### [DIRECTIONS FOR THIS TASK]
Exactly the lines from the opening of the records through the line containing "2 H2O[endoplasmic reticulum] + KLMA_30028_OG_M1_G1M9" should be copied, with both included.

### [RECORDS SHOWN]
1378. KLMA_30028_OG_M1_ERNG_FLI_NG_Cwh41p_complex ER Glycan trimming I
   2 H2O[endoplasmic reticulum] + KLMA_30028_OG_M1_G3M9 [endoplasmic reticulum] => 2 D-glucose[endoplasmic reticulum] + KLMA_30028_OG_M1_G2M9 [endoplasmic reticulum]

1379. KLMA_30028_OG_M1_ERNG_FLII_NG_Rot2p_complex ER Glycan trimming II
   2 H2O[endoplasmic reticulum] + KLMA_30028_OG_M1_G2M9 [endoplasmic reticulum] => 2 D-glucose[endoplasmic reticulum] + KLMA_30028_OG_M1_G1M9 [endoplasmic reticulum]

1380. KLMA_30028_OG_M1_ERNG_FLIII_NG_Rot2p_complex ER Glycan trimming III
   2 H2O[endoplasmic reticulum] + KLMA_30028_OG_M1_G1M9 [endoplasmic reticulum] => 2 D-glucose[endoplasmic reticulum] + KLMA_30028_OG_M1_M9 [endoplasmic reticulum]

1381. KLMA_30028_OG_M1_ERNG_FLIV_NG_Mns1p_complex ER demanosylation I
   2 H2O[endoplasmic reticulum] + KLMA_30028_OG_M1_M9 [endoplasmic reticulum] => 2 D-mannose [endoplasmic reticulum] + KLMA_30028_OG_M1_M8 [endoplasmic reticulum]

1382. KLMA_30028_OG_M1_M8_COPII_TransM_ERGL1B_sec_Sec12p_Sar1p_Sec23p_Sec24p_Bet1p_Bos1p_complex Pre budding complex forming for soluble proteins
   H2O[endoplasmic reticulum] + GTP [endoplasmic reticulum] + KLMA_30028_OG_M1_M8 [endoplasmic reticulum] => H+[endoplasmic reticulum] + GDP [endoplasmic reticulum] + phosphate [endoplasmic reticulum] + KLMA_30028_OG_M1_M8_COP_coated [endoplasmic reticulum]

1383. KLMA_30028_OG_M1_M8_COPII_common_ERGLA_Sec12p_Sar1p_Sec23p_Sec24p_Erv29p COPII formation
   KLMA_30028_OG_M1_M8_COP_coated [endoplasmic reticulum] => KLMA 30028 OG M1 M8 COP coated [cytoplasm]

1384. KLMA_30028_OG_M1_M8_COPII_common_ERGLA_Ypt1p_Uso1p_bug1p_Bet3p_Bet5p_Trs20p_Trs23p_Trs31p_Trs33p COPII fusion
   H2O [cytoplasm] + GTP [cytoplasm] + KLMA 30028 OG M1 M8 COP coated [cytoplasm] => H+ [cytoplasm] + phosphate [cytoplasm] + GDP [cytoplasm] + KLMA 30028 OG M1 M8[Golgi] [Golgi]

1385. KLMA 30028 OG M1 M9 ERAD misfold sec Kar2p complex
   16 H2O[endoplasmic reticulum] + 16 ATP [endoplasmic reticulum] + KLMA_30028_OG_M1_M9 [endoplasmic reticulum] => 16 H+[endoplasmic reticulum] + 16 phosphate [endoplasmic reticulum] + 16 ADP [endoplasmic reticulum] + KLMA_30028_OG_M1_M9_misf [endoplasmic reticulum]

1386. KLMA_30028_OG_M1_M9_ER demanosylation_s_ERAD3A_sec_Mns1p_complex
   2 H2O[endoplasmic reticulum] + KLMA_30028_OG_M1_M9_misf_G1 [endoplasmic reticulum] => 2 D-mannose [endoplasmic reticulum] + KLMA_30028_OG_M1_M9_misf_G2 [endoplasmic reticulum]

1387. KLMA_30028_OG_M1_M9_ERNG_FL_NG_Htm1p_Pdi1P complex ER demanosylation
   2 H2O[endoplasmic reticulum] + KLMA_30028_OG_M1_M9_misf_G2 [endoplasmic reticulum] => 2 D-mannose [endoplasmic reticulum] + KLMA_30028_OG_M1_M9_misf_G3 [endoplasmic reticulum]

1388. KLMA 30028 OG M1 M9 cycle accumulation sec acc kar2p complex
   160 H2O[endoplasmic reticulum] + 160 ATP [endoplasmic reticulum] + KLMA_30028_OG_M1_M9_misf2 [endoplasmic reticulum] => 160 H+[endoplasmic reticulum] + 160 phosphate [endoplasmic reticulum] + 160 ADP [endoplasmic reticulum] + KLMA_30028_OG_M1_M9_misfolding_acc [endoplasmic reticulum]

Subsystem: Transport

### [ANSWER AREA]
1378. KLMA_30028_OG_M1_ERNG_FLI_NG_Cwh41p_complex ER Glycan trimming I
   2 H2O[endoplasmic reticulum] + KLMA_30028_OG_M1_G3M9 [endoplasmic reticulum] => 2 D-glucose[endoplasmic reticulum] + KLMA_30028_OG_M1_G2M9 [endoplasmic reticulum]

1379. KLMA_30028_OG_M1_ERNG_FLII_NG_Rot2p_complex ER Glycan trimming II
   2 H2O[endoplasmic reticulum] + KLMA_30028_OG_M1_G2M9 [endoplasmic reticulum] => 2 D-glucose[endoplasmic reticulum] + KLMA_30028_OG_M1_G1M9 [endoplasmic reticulum]

1380. KLMA_30028_OG_M1_ERNG_FLIII_NG_Rot2p_complex ER Glycan trimming III
   2 H2O[endoplasmic reticulum] + KLMA_30028_OG_M1_G1M9 [endoplasmic reticulum] => 2 D-glucose[endoplasmic reticulum] + KLMA_30028_OG_M1_M9 [endoplasmic reticulum]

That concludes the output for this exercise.